Sampling - random selection of a subgroup of elements from the main population, the characteristics of which are used to evaluate the entire population as a whole.

Another indicator of turnover is -inventory turnover period in days/months or duration of one turnover in days/months

The formula by which this indicator is calculated:

Turnover period (days) = Average cost of stocks for the period, rub. *Number of days in the period/ Turnover for the period

Let me remind you that for goods and finished products, turnover is sales for the period in rubles.

The turnover period is usually estimated in days, you can hear them say - "We have a turnover of 30 days." In some companies, the turnover period is estimated in months, most often for goods with long delivery times.

There is an inverse relationship between the Turnover Ratio and the Turnover Period.

Turnover period in days = 365 days / Turnover ratio

and vice versa.

Turnover analysis

Okay, now we have calculated the turnover rates, and what's next? What do these numbers show us? How can we determine whether our turnover rate is good or not?

The fact is that the turnover indicator itself will not be able to say anything about the effectiveness of inventory management. It must be monitored in dynamics or compared with established standards. It is very revealing to compare the actual value of the turnover rate with the normative value. The calculation of this value can be carried out using the Charles Bedenstab formula, which I describe in my articles and " .

In retail companies, it is also useful to compare the actual value of the turnover indicator in days - the period of turnover, with the value of the deferred payment to suppliers. If the delay in days is greater than the turnover period, then in this case the company does not invest its own funds in the purchase and at the same time makes a profit.

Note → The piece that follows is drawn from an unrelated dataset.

Column: pnas.2321305121.sd01.xlsx-A375_-_RocA_vs_DMSO-Gene_names
Genes (924): ETFA, GPHN, ENSA, EIF2A, PSMC3, SPAG9, XPOT, PPA1, AHCY, CSDE1, TJAP1, PPIF, IBA57, CKAP4, USP6NL, TBC1D4, SQSTM1, TOMM34, METTL2A, TKFC, DNAJC8, ADD2, SEC61G, RAE1, PIP4K2B, POLR2A, TCEA1, DCPS, ZNF598, SNU13, EIF5B, QTRT2, CLTA, GSR, FEN1, MDH1, POLD3, KARS1, ANLN, CORO1B, CDK7, HCFC1, FOXO1, ARMC1, EPRS1, DCTN3, ERH, CORO1C, PABIR2, CMC1, WDR26, VASP, TMSB10, NPM3, FLII, LSM12, VBP1, TAGLN2, TCP1, PPAT, ADSL, HAGH, MAP3K7, PEX14, NEDD1, VPS35, MAPK3, ZC3H14, ENO2, GATAD2A, EIF2S1, PUS7, FAM120A, EIF6, DDX46, RPL14, HUWE1, CHD8, CACYBP, BAG5, GRHPR, ADAR, G6PD, YRDC, PPME1, TXNRD1, MACF1, OGFR, PCNP, HMGA1, PITPNB, ADD3, AP3S1, DR1, CUL1, UGGT1, SF3B1, CIC, MAP4, TES, SEC23B, LDHB, ACOT7, AGAP3, SERPINH1, DDX3X, CAPN2, PLP2, UBXN1, NHERF2, FOXK1, NIPSNAP1, PSMA6, BZW1, POLE3, KPNA2, SLAIN2, TPI1, RACK1, BCAR3, DDX41, CNOT12, WTAP, CLASP2, HNRNPD, SND1, CCT4, HSPA14, DIAPH1, IRGQ, TTC13, CPNE1, DOCK7, WDR82, MTHFD1, ARPC2, TP53RK, CLTB, PDIA6, ARFGAP3, ACO2, SIN3A, PDLIM4, DYNC1I2, XRCC5, RPL28, PDIA3, PAPSS1, ZC3HAV1L, LMNB2, MTTP, CNOT2, PRDX6, RPS20, C8orf82, REPIN1, PSME3, STUB1, TMEM43, GART, TMEM109, CBS, LRRC59, PDLIM5, RPL32, RANBP1, RPS19, KHSRP, VARS1, PTPN23, RCC2, ACLY, UBA2, ARHGDIA, CALD1, SNX3, HINT1, CKAP5, EIF4A3, ACIN1, DDAH2, AIMP1, ILF2, GCLM, DDAH1, SYMPK, MAPK1, HSPB8, PSMD12, TRIM28, EIF5, VTA1, RECQL, HSPD1, MDH2, RPS11, SMARCB1, GPS1, LGALS3BP, PAICS, RASA3, KIAA1143, SEC24C, MAP4K5, COLGALT1, DARS1, HSPA5, MAT2B, PHGDH, IMMT, FKBP1A, FUBP3, CTBP2, HSPA4L, EIF3E, COPS8, RNF40, SPTBN1, MTA2, KPNA4, RPA3, IDH3B, GSTP1, GBE1, PPP1R12A, PARP1, FBLN1, HNRNPA3, SMAD2, RPL29, MICAL3, DPH2, RPL8, RPL31, TMA7, PFDN1, PPP1R18, CISD3, RANBP10, SPTBN2, VCP, SRSF2, CRIPT, CIAO2B, PMM2, KLC1, CPE, EPDR1, SNRPA1, RFC5, UBE2M, PFN1, S100A16, EZR, RPL18A, CARS1, EIF4G3, CNP, RPRD1B, PDLIM1, SF3A2, GNL1, WARS1, LRRC47, ABCF2, CRKL, CMAS, CCDC124, CD2AP, RPL37A, TPM4, GTSF1, PPIH, RPL34, CAND1, TUT4, MSH6, SRP14, PLIN2, DCXR, RPS29, SRP68, SNX5, METTL2B, LASP1, CFL1, PRDX3, HDLBP, PSMD6, PELO, MPST, ARPC5, RASGEF1A, RBBP7, AKR1B1, TARS1, CSPG4, LARS1, ERC1, TIMM29, CCT8, UBA5, ATG3, ABI1, CPPED1, SUPT16H, NTMT1, STK10, EEF1D, GIT1, CAPZA2, RPL5, SEC31A, WNK1, ZPR1, PRPF18, SF3B2, PABPN1, HNRNPC, PGM1, GSN, NUP155, ACAT2, DSN1, PYCR3, ISOC2, TRIM25, CAP1, PRKAR2A, PRKCA, P4HB, HSP90B1, DMWD, SRM, PFN2, FSCN1, PML, IARS1, DCTD, SCAMP3, TSSC4, ZC3HC1, MEMO1, ATXN2L, HSDL2, MRPL39, SEC22B, RPL11, TCOF1, NARS1, RPL37, ROCK2, ILKAP, HNRNPA2B1, GNG12, GGPS1, PDCD6IP, TBCA, CNOT1, SH3GLB2, PCBP2, MSN, QSOX1, ABI2, HSP90AB1, KHDRBS1, PFDN6, DCAF1, UQCRC1, ANXA11, PLEKHA4, ENO1, PFDN4, PALM2AKAP2, FLYWCH2, SFN, EMG1, DCTN5, EIF3K, RPL19, GPATCH11, WIZ, PLCG1, QTRT1, NAP1L4, RNPEP, HSP90AA1, YBX1, MBD3, NPM1, PRPF4, RPL36, DDX39B, LIMD1, DPYSL3, PDLIM7, CLIC1, SNTB1, AIFM1, IPO7, HSPH1, SDHB, ADH5, RPL6, HNRNPF, SNX1, PRPF19, INPP5F, PRMT5, IGF2BP2, DRG1, RPSA, NMT1, SMC1A, GSK3B, ATXN1, CCT7, PLOD3, KPNA1, FH, TOX4, APRT, CDC20, TOLLIP, CCT2, SH3PXD2A, HNRNPA1, CTNNB1, SEC24A, AK2, EEF2, AHNAK, SMARCC2, CKB, BCAS2, DUT, RPL35A, SEC24B, LUC7L2, PGK1, KIF5B, RPL10A, CAPZA1, TRIP6, NASP, ATP5ME, TWF2, COPS3, ASNS, MAGEA4, CHEK1, EIF4B, SRRM2, SNRPE, MYH9, RBM8A, LZTFL1, RPN1, NCKAP1, SSB, CTTN, GATAD2B, YARS1, VAC14, ATP6V1A, PPIA, PPP5C, EIF2B3, VPS26A, THYN1, SMC2, ALDH9A1, GAPDH, WDR1, CARHSP1, SF3A3, EML3, ABCF1, GAN, SSRP1, RARS1, EFHD2, RUVBL2, ATN1, YWHAG, DHX30, EEF1A2, OTUB1, DCTN1, MCM3, USP10, NCAPD2, OSBPL9, SSBP1, WDR70, TKT, EIF3B, PAPSS2, HERC1, PSMA1, PTPN6, CHD4, IQGAP1, CBR1, SF3B5, DTD1, ACAA1, MCMBP, CDC37, FLNB, PFKL, UNC45A, CALCOCO1, HK2, ABL2, NAA50, DICER1, SNRNP40, CSE1L, USP9X, STMN1, TP53BP1, RELB, CASP3, MIF, RELL1, HNRNPU, CCDC86, ADD1, UBR4, MAPK1IP1L, UBE2C, AARS1, SMAD5, QKI, SMG9, LMNB1, YWHAE, SMARCA4, LDHA, RPL9, RPS7, SERBP1, RBM22, PKM, JPT1, MAPRE1, ILF3, TTLL12, RPS6KA3, GPX4, STMN2, NHSL3, CRYZ, ATP6V1E1, GOT2, COA7, RANGAP1, DPYSL2, KPNB1, EIF4H, NUP214, MTHFD2, ETF1, XRCC1, ETFB, RPL4, PLS3, SFPQ, LEMD3, PPP2R2A, SMTN, EIF3D, ALDOA, EIF3A, WDR5, DDX1, DERA, HECTD3, PSMG2, GRB2, LTF, HSPA8, BUB3, HIPK2, SCRIB, PDAP1, YWHAH, ATOX1, MOCOS, ADRM1, HSD17B4, TACC3, PNPT1, ACTN4, BAG3, FCHSD2, RUVBL1, RACGAP1, IMPDH2, THRAP3, PFAS, SDHA, DDX17, PHPT1, EDF1, ANXA7, RAN, GPI, EIF2AK2, GULP1, PPP1R3D, EXOSC3, RRBP1, PLPBP, FKBP4, RPL21, PRDX2, DLD, PTBP1, HSPA4, POLD2, SNW1, NOSIP, KLC4, TJP1, DIS3, MCM2, RPL38, TXLNG, SMC3, CCT6A, TNS3, CFL2, ZC3H4, TSR1, PROC, PSMC4, LMNA, ESD, GLMN, PLK1, SGTA, SRPRB, PPCS, CPSF7, OPA1, COG3, CTNNA1, SNRPD2, S100A11, TBCE, FDPS, RPL24, TARDBP, RRM2, ATP5F1B, CDV3, SFXN1, KPNA6, ACAT1, CPSF6, AMOT, PARK7, CBX3, TOR1AIP1, DNPEP, ATXN2, NT5C2, MALT1, EEF1B2, SH3GL1, PRDX4, NPEPPS, DYNC1H1, YWHAB, SEC13, RB1, RPS6KB1, STRAP, RPL13, CSNK1E, IMPA1, EEF1G, SORD, CHCHD3, LRRC40, CSTF1, ACTR1A, QDPR, TXNDC12, EHD4, CDK5, TWF1, FKBP15, INPPL1, RPL35, ADO, RPL27A, CD2BP2, CEP170, SIRT5, NSF, ECHS1, RPS28, CCS, PYGL, GNAS, MAPKAPK2, COX5A, CDK1, AAK1, RPS24, PRDX5, AIP, AUP1, SMARCE1, PHB1, DHX15, INSIG2, ZNF318, PGLS, ACP1, CLNS1A, CCDC6, CLSTN3, GANAB, NFKB2, SF3A1, CAT, TSG101, RPA1, IRF2BPL, CIAPIN1, ADSS2, YWHAZ, ERP29, DYNC1LI1, TPM1, STXBP1, DTYMK, MSH2, SNRPB2, EHMT2, ZYX, CCT3, PRKCSH, NLE1, SRPRA, EXOSC4, GAPVD1, MCCC2, PDCD2L, PIN4, DPF2, SNX2, FLNA, COX6B1, VPS37C, KIF2C, PTPN12, PSMC2, IDE, ACTR5, ABCE1, SUMF2, NIPSNAP2, FASN, BRD4, SF3B3, PXDN, FAM50A, DCTN2, HSPA9, CSTF2, CCNB1, EIF3I, PPP1CB, STIP1, KDM3B, TLN1, NONO, PSMD3, AKR7A2, DSC1, SERPINB8, SRP54, CNN2, BABAM1, MAGED2, FARSB, CARM1, ARID3A, CAMSAP3, NHSL1, MPG, IRS2, RBM10, EPB41L2, ZNRD2, TATDN1, YWHAQ, MAP2K4, STAMBPL1, FN3KRP, PGM3, RPS3A, TXNDC5, RTF2, RTCB, PIN1, SMN1, COPG1, PSMD11, TPM3, EIF4G1, SPTAN1, GDI1, PHF5A, LYPLAL1, ZW10, ACTN1, DBNL, ATIC, TALDO1, NUDT16L1, CLTC, SUMF1, PLOD1, TUBB2B, KCTD12, LRPAP1, SRSF1, METTL26, MVB12A, IGF2BP3, RPL15, HNRNPAB, SART3, WRAP73, KDM1A, NAA15, SNTB2, NDUFA2, MAP2K3, NHLRC2, ARFGAP2, DBN1, COPB1, GID8, RIMS1, UCHL1, SRGAP2, LRRC49, RCC1, KPNA3, PPP4C, BZW2, SEC23IP, MAP1A, RP9, RBBP4, GMPS, GDI2, PITPNA, LTBP4, RTF1, LSM14A, NQO1, SNX6, COPA, TMPO, NID1, HNRNPUL1, CLIC4, CSTF2T, SMAD1, LYPLA2, PPWD1, VPS37B, SHMT2, ZRANB2, RPAP3, HADHB, SRRT, NUCLEOLIN, RPL7A, KIF11, ARHGEF2, ARID1A, FABP5, HNRNPK, DDX5, UBA1, GPSM1, PPP2R1A, RBM3, SEC23A, XRCC6, PLEC, PFKFB3, NDUFV1, YARS2, EHD1, PSMD10, RPS21, PA2G4, ATP6V1D, RANBP9, FUBP1, SUGT1, ARFIP1, MAP7D1, RAB34, NACA, APEX1, PAXX, PDE12, NUDT21, CDK2, RIOK3, ANAPC10, NOB1, SMARCC1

What else is important to remember about turnover?

It is important to remember that the change in the value of the turnover indicator occurs not only in connection with a change in the purchase of goods, but also depends on sales.

If the value of turnover worsens, then this indicates that:

  • the company accumulates excess inventory,
  • the company has poor sales (or they are declining).

If the turnover value improves, then this indicates that:

  • the company increases inventory turnover,
  • sales increase.

It is also important to remember that evaluating the effectiveness of inventory management in a company only by turnover can lead to a shortage in the company. After all, the highest values ​​of the turnover indicator are in the case when there is a shortage in the warehouse, and this negatively affects sales and the business as a whole. Therefore, stocks must be evaluated by two indicators - turnover and supply of sales goods.